In light of the Arab uprisings, the US needs to recognize Israel’s policies as obsolete.
by Andrew Parker
There is perhaps nothing more polarizing in the realm of global politics than the Arab-Israeli conflict. Bouts of violence have washed over the region ever since the creation of Israel in 1948. The UN has released countless resolutions on the matter, many currently in varying degrees of implementation. Still the impasse drags on. But at this time of revolution in the once politically stagnant Middle East, there are new opportunities to pursue a comprehensive peace strategy. It also gives The United States a chance to escape its overwhelmingly negative image in the region. I think it is worthwhile to lay out some history and challenge some preconceived notions to make people think about inventive solutions. If the definition of insanity is indeed repetition of an action while expecting a different result each time, then we will need a radically sane approach to overhauling the peace process.
One radical notion is that Israel is not a reliable partner for the United States. Yes, the two countries have been considered allies ever since Israel’s birth as a state. Yes, there is much economic and military cooperation between the two. But part of the reason the peace process has been such an incredible failure is that the United States has an intractable bias towards Israel, whether at the Security Council or the Quartet.
Once upon a time there may have been good reason for this. The creation of Israel coincided fairly neatly with the start of the Cold War and the implementation of the Truman Doctrine, which attempted to contain the spread of communist regimes. In the oil-rich Middle East, it was in the United States’ interest to maintain a positive relationship with a satellite in the region to balance out Soviet-friendly regimes in Syria, Egypt and Iraq. However, this made the United States incapable of being a fair arbiter in the Israeli-Palestinian conflict. Even after the collapse of the Soviet Union, the relationship between the two countries had become so deeply entrenched that it seemed the bond was unbreakable. In addition to this, the US supported dictators like Egypt’s Hosni Mubarak, who worked with Israel in the blockade of the Gaza Strip while stifling his people’s political expression. Such alliances cost the US dearly with the Arab public, who were bitterly resentful of what they saw as a grave injustice. Groups like al-Qaeda seized on this anger and manipulated the situation to gain sympathy. But with the alliance in place for so many years, it became more a question of maintaining diplomatic stability rather than an effort toward peace with the Palestinians and the region as a whole.

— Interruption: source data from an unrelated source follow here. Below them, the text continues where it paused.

Roseibacterium-elongatum (paromita98/RECONSTRUCTION-OF-GENOME-SCALE-METABOLIC-MODEL): ATP biosynthesis
Organism: Roseicyclus elongatus
3 reactions and 5 genes.

1. ATP phosphohydrolase (protein-secreting), EC 7.1.2.2, 3.6.3.14
   H2O + ATP -> Phosphate + H+ + ADP  (cytosol)
   Genes: NZ_CP004372_1_1868873_1870408 or NZ_CP004372_1_2251931_2252971 or NZ_CP004372_1_2356449_2355784 or NZ_CP004372_1_2799823_2800569 or NZ_CP004372_1_2938859_2937786
   KEGG R00086; MetaNetX MNXR96131

2. F(1)-ATPase, EC 7.1.2.2, 3.6.3.14
   Phosphate [cytosol] + ADP [cytosol] + 4 H+ [extracellular space] -> H2O [cytosol] + 3 H+ [cytosol] + ATP [cytosol]
   Genes: NZ_CP004372_1_1868873_1870408
   MetaNetX MNXR96136

3. ATP synthase (three protons for one ATP), EC 7.1.2.2, 3.6.3.14
   H2O [cytosol] + 2 H+ [cytosol] + ATP [cytosol] -> Phosphate [cytosol] + ADP [cytosol] + 3 H+ [extracellular space]
   Genes: NZ_CP004372_1_1868873_1870408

With Egypt slowly moving towards democracy, the United States should take advantage of the situation. An Egypt free of Mubarak is an Egypt that will be far more critical of Israel. Already the Rafah border crossing is set to be opened, eliminating Israel’s blockade of the Gaza Strip. This proves that Egypt can have a powerful influence on Israeli policy toward the Palestinians. It would be risky for President Obama to be openly critical of Israeli policies due to the Israel lobby and its influence on domestic electoral politics. Even so, he can work through Egypt to apply more pressure to gain the Israeli government’s cooperation, especially on the issue of illegal settlements in the West Bank. This is the very issue that even Middle East envoy George Mitchell, broker of the Northern Ireland peace agreement, could not get Israel to budge on beyond the initial temporary settlement freeze.
Interestingly enough, just a few months into the Arab Spring, the Palestinian factions Hamas and Fatah have agreed to a unity deal. Despite Israeli PM Netanyahu’s denunciation of the deal, perhaps it is a sign that Israel will no longer be able to enact a policy of divide and conquer by rejecting the legitimacy of the Hamas faction in the government. Let us remember, Israel was actually critical in setting up Islamist Hamas to counter and destabilize the secular PLO in the 1980s. Ironically, when the Palestinians last held elections, it was Hamas that won a majority freely and fairly by all accounts. This was out of frustration with Fatah’s perceived idleness and/or complicity with the occupation. Israel may not want to deal with Hamas due to its history of advocating violence, but it will have to deal with the monster it helped to create (and not through war, as the disastrous Gaza War in 08/09 proved). MJ Rosenberg has a point that this is a distraction and Hamas would not even be dealing with Israel directly. Rather, it would be Mahmoud Abbas as head of the PLO. Still, I believe this unity deal greatly improves the prospects for peace by narrowing down the number of separate interests at the negotiating table.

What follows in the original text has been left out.